From the Winter 2019 issue of Living Bird magazine. Subscribe now.

A basic rule of the Earth’s climate—familiar to any kindergartner who’s drawn snow-capped mountains on construction paper—is that the air gets cooler at higher elevations. This quirk of physics gives animals that live on mountains some temporary respite from climate change: as the world warms, they can move upslope to find temperatures they’re accustomed and adapted to. But mountains don’t go up forever. So what happens to animals that are already living at the top?

This question was recently put to the test on a mountain range in the foothills of the Peruvian Andes. Using a nearly forgotten set of survey data from 1985 and recreating that study’s methods, scientists found that the birds there now live higher upslope, occupy less area, and have smaller local populations than they did three decades ago. And fully half of the species that lived only at the highest elevations seem to have disappeared completely.

In the 1985 survey, a team of researchers from Chicago’s Field Museum including John Fitzpatrick (now director of the Cornell Lab of Ornithology) spent six months in the Cerro de Pantiacolla, a small mountain ridge in Peru. They documented the rich tapestry of bird life along a path that rose more than 1,000 meters (more than 3,000 feet) from a river to the top of the ridge. In all they recorded range information for 450 bird species, from ubiquitous Olive-striped Flycatchers to the rare, ridgetop-dwelling Deep-blue Flowerpiercer.

Ben Freeman (right) and Micah Scholer take the measurements of a mist netted Subtropical Pygmy Owl. Photo by Graham Montgomery.
Ben Freeman (right) and Micah Scholer take the measurements of a mist netted Subtropical Pygmy-Owl. Photo by Graham Montgomery.

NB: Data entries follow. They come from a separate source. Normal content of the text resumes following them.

Organism: Fragaria vesca
Source: MapMan bin assignment (PLAZA 5.0)

Genes assigned to this bin (1):
- FvH4_1g00660

MapMan bin: Cytoskeleton organisation > microtubular network > microtubule Tubulin heterodimer formation > Augmin gamma-Tubulin Ring Complex recruiting complex > component AUG8
Identifier: 20.1.2.2.8
Parent terms: is a Cytoskeleton organisation > microtubular network > microtubule Tubulin heterodimer formation > Augmin gamma-Tubulin Ring Complex recruiting complex
A KEGG organism pathway
Organism: Pogona vitticeps (central bearded dragon) (Eukaryotes > Animals > Reptiles > Squamata)

[Interactions and regulation (reference wiring, genes placed by orthology)]
  INS activates IGF1R.
  IGF1 activates IGF1R.
  Progesterone is linked to PGR, AR and AURKA (relation type not given).
  AURKA activates CPEB3/CPEB1/CPEB4 by phosphorylation.
  PRKACB/PRKACA inhibits CDC25C by phosphorylation.
  CDC25C activates CDK1 by dephosphorylation.
  PLK1 activates CPEB3/CPEB1/CPEB4 by phosphorylation.
  MOS activates MAP2K1 by phosphorylation.
  MOS inhibits PKMYT1 by phosphorylation.
  MAP2K1 activates MAPK3/MAPK1 by phosphorylation.
  MAPK3/MAPK1 activates RPS6KA3 group (RPS6KA3, RPS6KA1, RPS6KA2, RPS6KA6) by phosphorylation.
  RPS6KA3 group activates BUB1 by phosphorylation.
  RPS6KA3 group inhibits PKMYT1 by phosphorylation.
  PKMYT1 inhibits CDK1 by phosphorylation.
  BUB1 activates MAD2L1/MAD1L1/MAD2L2.
  BUB1 acts indirectly on SGO1.
  MAD2L1/MAD1L1/MAD2L2 inhibits ANAPC1 group (ANAPC1, ANAPC2, CDC27, ANAPC4, ANAPC5, CDC16, ANAPC7, CDC23, ANAPC10, ANAPC11, CDC26, ANAPC13, ANAPC15, ANAPC16) by phosphorylation.
  SGO1 binds the complex of PPP2R5C group (PPP2R5C, PPP2R5A, PPP2R5D, PPP2R5E, PPP2R5B, 110080753 [PPP2R5]) + PPP2R1A/PPP2CA/PPP2CB.
  The complex of PPP2R5C group + PPP2R1A/PPP2CA/PPP2CB activates REC8.
  The complex of SPDYC/SPDYA + CDK1 activates CDC25C by phosphorylation.
  CDK2 activates CDC25C by phosphorylation.
  CALML6 group (CALML6, CALM3, CALM2, CALM1, CALML4, 110081032 [CALM]) activates PPP3CC group (PPP3CC, PPP3CB, PPP3CA, PPP3R1) and CAMK2G group (CAMK2G, CAMK2D, CAMK2B, CAMK2A).
  PPP3CC group activates the complex of ANAPC1 group + CDC20 by dephosphorylation.
  The complex of ANAPC1 group + CDC20 inhibits PTTG1 and CCNB1 by ubiquitination.
  PTTG1 inhibits ESPL1.
  ESPL1 inhibits REC8.
  CAMK2G group inhibits FBXO43 and CDC25C by phosphorylation.
  FBXO43 inhibits CDC20.
  The complex of RBX1/CUL1/SKP1 + BTRC/FBXW11 inhibits FBXO5.
  FBXO5 inhibits CDC20.
  YWHAZ group (YWHAZ, YWHAB, YWHAQ, YWHAE, YWHAH, YWHAG) dissociates from CDC25C.
  MAPK14 group (MAPK14, MAPK13, 110089644 [P38], 110089645 [P38]) activates CDC25C by phosphorylation.
  PPP1CB/PPP1CC/PPP1CA activates CDC25C by dephosphorylation.
  The complex of RBX1/CUL1/SKP1 + BTRC/FBXW11 inhibits FBXO43.
  The complex of CCNE1/CCNE2 + CDK2 inhibits ANAPC1 group by phosphorylation.
  PPP2R1A/PPP2CA/PPP2CB activates FBXO43 by dephosphorylation.
  PLK1 inhibits FBXO43 by phosphorylation.
  The complex of RBX1/CUL1/SKP1 + BTRC/FBXW11 inhibits FBXO43.
  The complex of ANAPC1 group + CDC20 inhibits CCNB2 by ubiquitination.
  The complex of CDK1 + CCNB2 activates SLK, CDC25C and CPEB3/CPEB1/CPEB4 by phosphorylation.
  SLK activates PLK1 by phosphorylation.
  PLK1 activates CDC25C by phosphorylation.
  The complex of ANAPC1 group + CDC20 inhibits CCNB2 and PTTG1 by ubiquitination.
  The complex of CCNB1 + CDK1 inhibits FBXO43 by phosphorylation.
Protein homeostasis > ubiquitin-proteasome system > membrane-associated protein degradation > CDC48-NPL4-UFD1 chaperone complex > platform ATPase component CDC48
Glycine max, MapMan bin assignment (PLAZA 5.0)

Identifier: 19.2.4.1.1
Parent terms: is a Protein homeostasis > ubiquitin-proteasome system > membrane-associated protein degradation > CDC48-NPL4-UFD1 chaperone complex

Genes assigned to this bin (11):
- CDC48 (plamsma membrane-associated AAA-ATPase)
- LOC100776762 (cell division cycle protein 48 homolog)
- LOC100783508 (cell division cycle protein 48 homolog)
- LOC100791603 (cell division cycle protein 48 homolog)
- LOC100798680 (cell division cycle protein 48 homolog)
- LOC100799580 (cell division cycle protein 48 homolog)
- LOC100805946 (cell division cycle protein 48 homolog)
- LOC100806067 (cell division cycle protein 48 homolog)
- LOC100809594 (cell division control protein 48 homolog C)
- LOC100814141 (cell division cycle protein 48 homolog)
- LOC100814288 (cell division control protein 48 homolog B)
# Coenzyme metabolism > lipoic acid biosynthesis

Organism: Durio zibethinus
Source: MapMan bin assignment (PLAZA 5.0)

Coenzyme metabolism > lipoic acid biosynthesis > lipoate synthase (1):
- Duzib052G0932

Coenzyme metabolism > lipoic acid biosynthesis > lipoyltransferase (2):
Duzib041G0147, Duzib168G1104

Identifier: 7.15
Parent terms: is a Coenzyme metabolism
Child terms with annotated genes: Coenzyme metabolism > lipoic acid biosynthesis > lipoate synthase (1); Coenzyme metabolism > lipoic acid biosynthesis > lipoyltransferase (2)
EMBL GEMs Virgibacillus halodenitrificans PDB F2: Glyoxylate Metabolism
Organism: Virgibacillus halodenitrificans PDB F2
3 reactions and 2 genes.
The model file names no subsystems; reactions are grouped by the subsystem or pathway that their identifiers have in BiGG, VMH, KEGG or MetaCyc.

1. Glycerate kinase (GLYCK), EC 2.7.1.31
   ATP + (R)-Glycerate → 3-Phospho-D-glycerate + ADP + H+  (cytosol)
   Genes: BME96_RS14585

2. Glycolate dehydrogenase (NAD) (GLYCLTDx), EC 1.1.1.79
   Glyoxylate + H+ + NADH → Glycolate + NAD+  (cytosol)
   Genes: BME96_RS14275

3. Glycolate dehydrogenase (NADP) (GLYCLTDy), EC 1.1.1.79
   Glyoxylate + H+ + NADPH → Glycolate + NADP+  (cytosol)
   Genes: BME96_RS14275
Organism: Vaccinium macrocarpon
Source: MapMan bin assignment (PLAZA 5.0)

Genes assigned to this bin (2):
- vmacro16931
- vmacro18950

MapMan bin: Solute transport > carrier-mediated transport > MFS superfamily > ATP:ADP antiporter (NTT)
Identifier: 24.2.2.14
Parent terms: is a Solute transport > carrier-mediated transport > MFS superfamily
Pyridoxal 5'-phosphate biosynthesis in Bhargavaea cecembensis DSE10

Class: Cofactor biosynthesis. Proteins placed by automatic annotation (unreviewed entries).

Member: pyridoxal 5'-phosphate synthase (glutamine hydrolyzing) (EC 4.3.3.6). Genes: pdxS (C772_03164, M7NCJ3)
  aldehydo-D-ribose 5-phosphate + D-glyceraldehyde 3-phosphate + L-glutamine = pyridoxal 5'-phosphate + L-glutamate + phosphate + 3 H2O + H(+) [RHEA:31507]
Pyridoxal 5'-phosphate biosynthesis in Methanotorris formicicus Mc-S-70

Class: Cofactor biosynthesis. Proteins placed by automatic annotation (unreviewed entries).

Member: pyridoxal 5'-phosphate synthase (glutamine hydrolyzing) (EC 4.3.3.6). Genes: pdxS (MetfoDRAFT_1526, H1L0F2)
  aldehydo-D-ribose 5-phosphate + D-glyceraldehyde 3-phosphate + L-glutamine = pyridoxal 5'-phosphate + L-glutamate + phosphate + 3 H2O + H(+) [RHEA:31507]
Member: pyridoxal 5'-phosphate synthase (glutamine hydrolyzing) (EC 4.3.3.6); glutaminase (EC 3.5.1.2). Genes: pdxT (MetfoDRAFT_1277, H1KZQ4)
  aldehydo-D-ribose 5-phosphate + D-glyceraldehyde 3-phosphate + L-glutamine = pyridoxal 5'-phosphate + L-glutamate + phosphate + 3 H2O + H(+) [RHEA:31507]
  L-glutamine + H2O = L-glutamate + NH4(+) [RHEA:15889]
Pyridoxal 5'-phosphate biosynthesis in Candidatus Methanomassiliicoccus intestinalis Issoire-Mx1

Class: Cofactor biosynthesis. Proteins placed by automatic annotation (unreviewed entries).

Member: pyridoxal 5'-phosphate synthase (glutamine hydrolyzing) (EC 4.3.3.6). Genes: pdxS (MMINT_01700, R9T899)
  aldehydo-D-ribose 5-phosphate + D-glyceraldehyde 3-phosphate + L-glutamine = pyridoxal 5'-phosphate + L-glutamate + phosphate + 3 H2O + H(+) [RHEA:31507]
Member: pyridoxal 5'-phosphate synthase (glutamine hydrolyzing) (EC 4.3.3.6); glutaminase (EC 3.5.1.2). Genes: pdxT (MMINT_05990, R9T9B3)
  aldehydo-D-ribose 5-phosphate + D-glyceraldehyde 3-phosphate + L-glutamine = pyridoxal 5'-phosphate + L-glutamate + phosphate + 3 H2O + H(+) [RHEA:31507]
  L-glutamine + H2O = L-glutamate + NH4(+) [RHEA:15889]
Pyridoxal 5'-phosphate biosynthesis in Micromonospora craterilacus

Class: Cofactor biosynthesis. Proteins placed by automatic annotation (unreviewed entries).

Member: pyridoxal 5'-phosphate synthase (glutamine hydrolyzing) (EC 4.3.3.6). Genes: pdxS (C1I95_04095, A0A2W2FMM2)
  aldehydo-D-ribose 5-phosphate + D-glyceraldehyde 3-phosphate + L-glutamine = pyridoxal 5'-phosphate + L-glutamate + phosphate + 3 H2O + H(+) [RHEA:31507]
Member: pyridoxal 5'-phosphate synthase (glutamine hydrolyzing) (EC 4.3.3.6); glutaminase (EC 3.5.1.2). Genes: pdxT (C1I95_04090, A0A2W2EFD3)
  aldehydo-D-ribose 5-phosphate + D-glyceraldehyde 3-phosphate + L-glutamine = pyridoxal 5'-phosphate + L-glutamate + phosphate + 3 H2O + H(+) [RHEA:31507]
  L-glutamine + H2O = L-glutamate + NH4(+) [RHEA:15889]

Those data were never published, but in 2014 Fitzpatrick found himself discussing the Pantiacolla survey with Cornell University graduate student Ben Freeman. Freeman had just published research showing that mountain birds in Papua New Guinea were shifting their ranges upslope in response to warming temperatures. Those findings relied on comparing a contemporary bird survey with data from 50 years earlier, which Freeman accomplished by retracing the footsteps of an expedition by Jared Diamond in the 1960s.

As Freeman and Fitzpatrick talked, they realized the old Pantiacolla notebooks could serve as the baseline data to look for range shifts among tropical mountain birds in Peru.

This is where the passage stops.